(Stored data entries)
----

De Novo Triacylglycerol Biosynthesis TG(22:4(7Z,10Z,13Z,16Z)/22:5(4Z,7Z,10Z,13Z,16Z)/22:5(4Z,7Z,10Z,13Z,16Z)) (SMP0025381, PW026256)

Organism: Homo sapiens
Category: Metabolite Pathway / Metabolic

Description:
A triglyceride (TG, triacylglycerol, TAG, or triacylglyceride) is an ester derived from glycerol and three fatty acids. Triglycerides are the main constituents of body fat in humans and other animals, as well as vegetable fat. They are also present in the blood to enable the bidirectional transference of adipose fat and blood glucose from the liver, and are a major component of human skin oils. (Wikipedia) De novo biosynthesis of triglycerides is also known as the phosphatidic acid pathway, and it is mainly associated with the liver and adipose tissue. All membrane-localized enzymes are coloured dark green in the image. First, dihydroxyacetone phosphate (or glycerone phosphate) from glycolysis is used by the cytosolic enzyme glycerol-3-phosphate dehydrogenase [NAD(+)] to synthesize sn-glycerol 3-phosphate. Second, the mitochondrial outer membrane enzyme glycerol-3-phosphate acyltransferase esterifies an acyl-group to the sn-1 position of sn-glycerol 3-phosphate to form 1-acyl-sn-glycerol 3-phosphate (lysophosphatidic acid or LPA). The next three steps are localized to the endoplasmic reticulum membrane. The enzyme 1-acyl-sn-glycerol-3-phosphate acyltransferase converts LPA into phosphatidic acid (1,2-diacyl-sn-glycerol 3-phosphate) by esterifying an acyl-group to the sn-2 position of the glycerol backbone. Next, magnesium-dependent phosphatidate phosphatase catalyzes the conversion of phosphatidic acid into diacylglycerol. Last, the enzyme diacylglycerol O-acyltransferase synthesizes triacylglycerol from diacylglycerol and a fatty acyl-CoA.

Proteins:
Glycerol-3-phosphate acyltransferase 1, mitochondrial (GPAM, Q9HCL2); Glycerol-3-phosphate dehydrogenase [NAD(+)], cytoplasmic (GPD1, P21695); 1-acyl-sn-glycerol-3-phosphate acyltransferase alpha (AGPAT1, Q99943); Diacylglycerol O-acyltransferase 1 (DGAT1, O75907); Phosphatidate phosphatase LPIN1 (LPIN1, Q14693)

Metabolites:
Adrenoyl-CoA; Coenzyme A; DG(22:4(7Z,10Z,13Z,16Z)/22:5(4Z,7Z,10Z,13Z,16Z)/0:0); Dihydroxyacetone phosphate; Glycerol 3-phosphate; Hydrogen Ion; LPA(22:4(7Z,10Z,13Z,16Z)/0:0); NAD; NADH; Osbondoyl-CoA; PA(22:4(7Z,10Z,13Z,16Z)/22:5(4Z,7Z,10Z,13Z,16Z)); Phosphate; TG(22:4(7Z,10Z,13Z,16Z)/22:5(4Z,7Z,10Z,13Z,16Z)/22:5(4Z,7Z,10Z,13Z,16Z)); Water

Steps:
1. NADH + Dihydroxyacetone phosphate + Hydrogen Ion => NAD + Glycerol 3-phosphate; catalyst: Glycerol-3-phosphate dehydrogenase [NAD(+)], cytoplasmic (GPD1)
2. Glycerol 3-phosphate + Adrenoyl-CoA => Coenzyme A + LPA(22:4(7Z,10Z,13Z,16Z)/0:0); catalyst: Glycerol-3-phosphate acyltransferase 1, mitochondrial (GPAM)
3. Osbondoyl-CoA + LPA(22:4(7Z,10Z,13Z,16Z)/0:0) => Coenzyme A + PA(22:4(7Z,10Z,13Z,16Z)/22:5(4Z,7Z,10Z,13Z,16Z)); catalyst: 1-acyl-sn-glycerol-3-phosphate acyltransferase alpha (AGPAT1)
4. Water + PA(22:4(7Z,10Z,13Z,16Z)/22:5(4Z,7Z,10Z,13Z,16Z)) => DG(22:4(7Z,10Z,13Z,16Z)/22:5(4Z,7Z,10Z,13Z,16Z)/0:0) + Phosphate; catalyst: Phosphatidate phosphatase LPIN1 (LPIN1)
5. DG(22:4(7Z,10Z,13Z,16Z)/22:5(4Z,7Z,10Z,13Z,16Z)/0:0) + Osbondoyl-CoA => Coenzyme A + TG(22:4(7Z,10Z,13Z,16Z)/22:5(4Z,7Z,10Z,13Z,16Z)/22:5(4Z,7Z,10Z,13Z,16Z)); catalyst: Diacylglycerol O-acyltransferase 1 (DGAT1)

Linked pathways:
Glycolysis via Dihydroxyacetone phosphate

References:
PMID 18238778, PMID 21873652, PMID 16214399, PMID 8944226, PMID 24549054, PMID 7772607, PMID 14702039, PMID 17974005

----

Keeping every character as it is, restate the lines above that run from the line with "1. NADH + Dihydroxyacetone" through the line with "2. Glycerol 3-phosphate", both included, and nothing else.

1. NADH + Dihydroxyacetone phosphate + Hydrogen Ion => NAD + Glycerol 3-phosphate; catalyst: Glycerol-3-phosphate dehydrogenase [NAD(+)], cytoplasmic (GPD1)
2. Glycerol 3-phosphate + Adrenoyl-CoA => Coenzyme A + LPA(22:4(7Z,10Z,13Z,16Z)/0:0); catalyst: Glycerol-3-phosphate acyltransferase 1, mitochondrial (GPAM)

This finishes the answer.